(Beginning of Source material)
Menaquinone Secretion/ Uptake (Menaquinone 8), periplasmatic | Menaquinone 8 [cytosol] <=> Menaquinone 8 [periplasm] | several | - | - | -
Menaquinone 8 diffusion extracellular to periplasm | Menaquinone 8 [extracellular space] <=> Menaquinone 8 [periplasm] | several | - | - | -
Mn2+ diffusion extracellular to periplasm | Mn2+ [extracellular space] <=> Mn2+ [periplasm] | several | - | - | -
manganese transport in via proton symport, periplasmatic | H+ [periplasm] + Mn2+ [periplasm] => H+ [cytosol] + Mn2+ [cytosol] | several | - | - | -
D-Mannitol diffusion extracellular to periplasm | D-Mannitol [extracellular space] <=> D-Mannitol [periplasm] | several | - | - | -
mannitol transport via PEP:Pyr PTS, periplasmatic | D-Mannitol [periplasm] + Phosphoenolpyruvate [cytosol] => D-Mannitol 1-phosphate [cytosol] + Pyruvate [cytosol] | several | - | - | -
3-(n-Morpholino)Propanesulfonic Acid diffusion extracellular to periplasm | 3-(n-Morpholino)Propanesulfonic Acid [extracellular space] <=> 3-(n-Morpholino)Propanesulfonic Acid [periplasm] | several | - | - | -
MOPS transport via ABC system, periplasmatic | ATP [cytosol] + H2O [cytosol] + 3-(n-Morpholino)Propanesulfonic Acid [periplasm] => ADP [cytosol] + H+ [cytosol] + 3-(n-Morpholino)Propanesulfonic Acid [cytosol] + phosphate [cytosol] | several | - | - | -
methanesulfonate diffusion extracellular to periplasm | methanesulfonate [extracellular space] <=> methanesulfonate [periplasm] | several | - | - | -
methanesulfonate transport via ABC system (periplasm), periplasmatic | ATP [cytosol] + H2O [cytosol] + methanesulfonate [periplasm] => ADP [cytosol] + H+ [cytosol] + methanesulfonate [cytosol] + phosphate [cytosol] | several | - | - | -
Sodium diffusion extracellular to periplasm | Sodium [extracellular space] <=> Sodium [periplasm] | several | - | - | -
Nicotinate diffusion extracellular to periplasm | Nicotinate [extracellular space] <=> Nicotinate [periplasm] | several | - | - | -
Uptake of Nicotinic Acid , periplasmatic | Nicotinate [periplasm] => Nicotinate [cytosol] | several | - | - | -
Nitrosochloramphenicol diffusion extracellular to periplasm | Nitrosochloramphenicol [extracellular space] <=> Nitrosochloramphenicol [periplasm] | several | - | - | -
Nitrosochloramphenicol transport, reversible, hypothetical reaction, periplasmatic | Nitrosochloramphenicol [periplasm] <=> Nitrosochloramphenicol [cytosol] | several | - | - | -
Transport of Ammonium ion, periplasmatic | Ammonium [periplasm] <=> Ammonium [cytosol] | several | - | - | -
Ammonium diffusion extracellular to periplasm | Ammonium [extracellular space] <=> Ammonium [periplasm] | several | - | - | -
Nitrite diffusion extracellular to periplasm | Nitrite [extracellular space] <=> Nitrite [periplasm] | several | - | - | -
Nitrate diffusion extracellular to periplasm | Nitrate [extracellular space] <=> Nitrate [periplasm] | several | - | - | -
nitrate transport via ABC system, periplasmatic | ATP [cytosol] + H2O [cytosol] + Nitrate [periplasm] => ADP [cytosol] + H+ [cytosol] + Nitrate [cytosol] + phosphate [cytosol] | several | 3.6.3.26 | - | -
nitrate transport in via proton symport, periplasmatic | H+ [periplasm] + Nitrate [periplasm] => H+ [cytosol] + Nitrate [cytosol] | several | - | - | -
Nitrazepam, Benzalin, Neozepam diffusion extracellular to periplasm | Nitrazepam, Benzalin, Neozepam [extracellular space] <=> Nitrazepam, Benzalin, Neozepam [periplasm] | several | - | - | -
Nitrazepam transport, reversible, hypothetical reaction, periplasmatic | Nitrazepam, Benzalin, Neozepam [periplasm] <=> Nitrazepam, Benzalin, Neozepam [cytosol] | several | - | - | -
O2 transport in via diffusion, periplasmatic | O2 [periplasm] => O2 [cytosol] | several | - | - | -
O2 diffusion extracellular to periplasm | O2 [extracellular space] <=> O2 [periplasm] | several | - | - | -
octadecanoate (n-C18:0) diffusion extracellular to periplasm | octadecanoate (n-C18:0) [extracellular space] <=> octadecanoate (n-C18:0) [periplasm] | several | - | - | -
Octadecanoate transport via proton symport, periplasmatic | H+ [periplasm] + octadecanoate (n-C18:0) [periplasm] => H+ [cytosol] + octadecanoate (n-C18:0) [cytosol] | several | - | - | -
Oxalate secretion by diffusion, periplasmatic | oxalate(2-) [cytosol] => oxalate(2-) [periplasm] | several | - | - | -
oxalate(2-) diffusion extracellular to periplasm | oxalate(2-) [extracellular space] <=> oxalate(2-) [periplasm] | several | - | - | -
Lead diffusion extracellular to periplasm | Lead [extracellular space] <=> Lead [periplasm] | several | - | - | -
Lead (Pb+2) ABC transporter, periplasmatic | ATP [cytosol] + H2O [cytosol] + Lead [cytosol] => ADP [cytosol] + H+ [cytosol] + Lead [periplasm] + phosphate [cytosol] | several | - | - | -
Protoheme diffusion extracellular to periplasm | Protoheme [extracellular space] <=> Protoheme [periplasm] | several | - | - | -
Heme transport via ABC system, periplasmatic | ATP [cytosol] + H2O [cytosol] + Protoheme [periplasm] => ADP [cytosol] + H+ [cytosol] + Protoheme [cytosol] + phosphate [cytosol] | several | - | - | -
L-phenylalanine diffusion extracellular to periplasm | L-phenylalanine [extracellular space] <=> L-phenylalanine [periplasm] | several | - | - | -
L-phenylalanine transport via proton symport, periplasmatic | H+ [periplasm] + L-phenylalanine [periplasm] => H+ [cytosol] + L-phenylalanine [cytosol] | several | - | - | -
(End of Source material)
Work order: When you reach the end of the data, retype all of it exactly.

Solution to this problem:
Menaquinone Secretion/ Uptake (Menaquinone 8), periplasmatic | Menaquinone 8 [cytosol] <=> Menaquinone 8 [periplasm] | several | - | - | -
Menaquinone 8 diffusion extracellular to periplasm | Menaquinone 8 [extracellular space] <=> Menaquinone 8 [periplasm] | several | - | - | -
Mn2+ diffusion extracellular to periplasm | Mn2+ [extracellular space] <=> Mn2+ [periplasm] | several | - | - | -
manganese transport in via proton symport, periplasmatic | H+ [periplasm] + Mn2+ [periplasm] => H+ [cytosol] + Mn2+ [cytosol] | several | - | - | -
D-Mannitol diffusion extracellular to periplasm | D-Mannitol [extracellular space] <=> D-Mannitol [periplasm] | several | - | - | -
mannitol transport via PEP:Pyr PTS, periplasmatic | D-Mannitol [periplasm] + Phosphoenolpyruvate [cytosol] => D-Mannitol 1-phosphate [cytosol] + Pyruvate [cytosol] | several | - | - | -
3-(n-Morpholino)Propanesulfonic Acid diffusion extracellular to periplasm | 3-(n-Morpholino)Propanesulfonic Acid [extracellular space] <=> 3-(n-Morpholino)Propanesulfonic Acid [periplasm] | several | - | - | -
MOPS transport via ABC system, periplasmatic | ATP [cytosol] + H2O [cytosol] + 3-(n-Morpholino)Propanesulfonic Acid [periplasm] => ADP [cytosol] + H+ [cytosol] + 3-(n-Morpholino)Propanesulfonic Acid [cytosol] + phosphate [cytosol] | several | - | - | -
methanesulfonate diffusion extracellular to periplasm | methanesulfonate [extracellular space] <=> methanesulfonate [periplasm] | several | - | - | -
methanesulfonate transport via ABC system (periplasm), periplasmatic | ATP [cytosol] + H2O [cytosol] + methanesulfonate [periplasm] => ADP [cytosol] + H+ [cytosol] + methanesulfonate [cytosol] + phosphate [cytosol] | several | - | - | -
Sodium diffusion extracellular to periplasm | Sodium [extracellular space] <=> Sodium [periplasm] | several | - | - | -
Nicotinate diffusion extracellular to periplasm | Nicotinate [extracellular space] <=> Nicotinate [periplasm] | several | - | - | -
Uptake of Nicotinic Acid , periplasmatic | Nicotinate [periplasm] => Nicotinate [cytosol] | several | - | - | -
Nitrosochloramphenicol diffusion extracellular to periplasm | Nitrosochloramphenicol [extracellular space] <=> Nitrosochloramphenicol [periplasm] | several | - | - | -
Nitrosochloramphenicol transport, reversible, hypothetical reaction, periplasmatic | Nitrosochloramphenicol [periplasm] <=> Nitrosochloramphenicol [cytosol] | several | - | - | -
Transport of Ammonium ion, periplasmatic | Ammonium [periplasm] <=> Ammonium [cytosol] | several | - | - | -
Ammonium diffusion extracellular to periplasm | Ammonium [extracellular space] <=> Ammonium [periplasm] | several | - | - | -
Nitrite diffusion extracellular to periplasm | Nitrite [extracellular space] <=> Nitrite [periplasm] | several | - | - | -
Nitrate diffusion extracellular to periplasm | Nitrate [extracellular space] <=> Nitrate [periplasm] | several | - | - | -
nitrate transport via ABC system, periplasmatic | ATP [cytosol] + H2O [cytosol] + Nitrate [periplasm] => ADP [cytosol] + H+ [cytosol] + Nitrate [cytosol] + phosphate [cytosol] | several | 3.6.3.26 | - | -
nitrate transport in via proton symport, periplasmatic | H+ [periplasm] + Nitrate [periplasm] => H+ [cytosol] + Nitrate [cytosol] | several | - | - | -
Nitrazepam, Benzalin, Neozepam diffusion extracellular to periplasm | Nitrazepam, Benzalin, Neozepam [extracellular space] <=> Nitrazepam, Benzalin, Neozepam [periplasm] | several | - | - | -
Nitrazepam transport, reversible, hypothetical reaction, periplasmatic | Nitrazepam, Benzalin, Neozepam [periplasm] <=> Nitrazepam, Benzalin, Neozepam [cytosol] | several | - | - | -
O2 transport in via diffusion, periplasmatic | O2 [periplasm] => O2 [cytosol] | several | - | - | -
O2 diffusion extracellular to periplasm | O2 [extracellular space] <=> O2 [periplasm] | several | - | - | -
octadecanoate (n-C18:0) diffusion extracellular to periplasm | octadecanoate (n-C18:0) [extracellular space] <=> octadecanoate (n-C18:0) [periplasm] | several | - | - | -
Octadecanoate transport via proton symport, periplasmatic | H+ [periplasm] + octadecanoate (n-C18:0) [periplasm] => H+ [cytosol] + octadecanoate (n-C18:0) [cytosol] | several | - | - | -
Oxalate secretion by diffusion, periplasmatic | oxalate(2-) [cytosol] => oxalate(2-) [periplasm] | several | - | - | -
oxalate(2-) diffusion extracellular to periplasm | oxalate(2-) [extracellular space] <=> oxalate(2-) [periplasm] | several | - | - | -
Lead diffusion extracellular to periplasm | Lead [extracellular space] <=> Lead [periplasm] | several | - | - | -
Lead (Pb+2) ABC transporter, periplasmatic | ATP [cytosol] + H2O [cytosol] + Lead [cytosol] => ADP [cytosol] + H+ [cytosol] + Lead [periplasm] + phosphate [cytosol] | several | - | - | -
Protoheme diffusion extracellular to periplasm | Protoheme [extracellular space] <=> Protoheme [periplasm] | several | - | - | -
Heme transport via ABC system, periplasmatic | ATP [cytosol] + H2O [cytosol] + Protoheme [periplasm] => ADP [cytosol] + H+ [cytosol] + Protoheme [cytosol] + phosphate [cytosol] | several | - | - | -
L-phenylalanine diffusion extracellular to periplasm | L-phenylalanine [extracellular space] <=> L-phenylalanine [periplasm] | several | - | - | -
L-phenylalanine transport via proton symport, periplasmatic | H+ [periplasm] + L-phenylalanine [periplasm] => H+ [cytosol] + L-phenylalanine [cytosol] | several | - | - | -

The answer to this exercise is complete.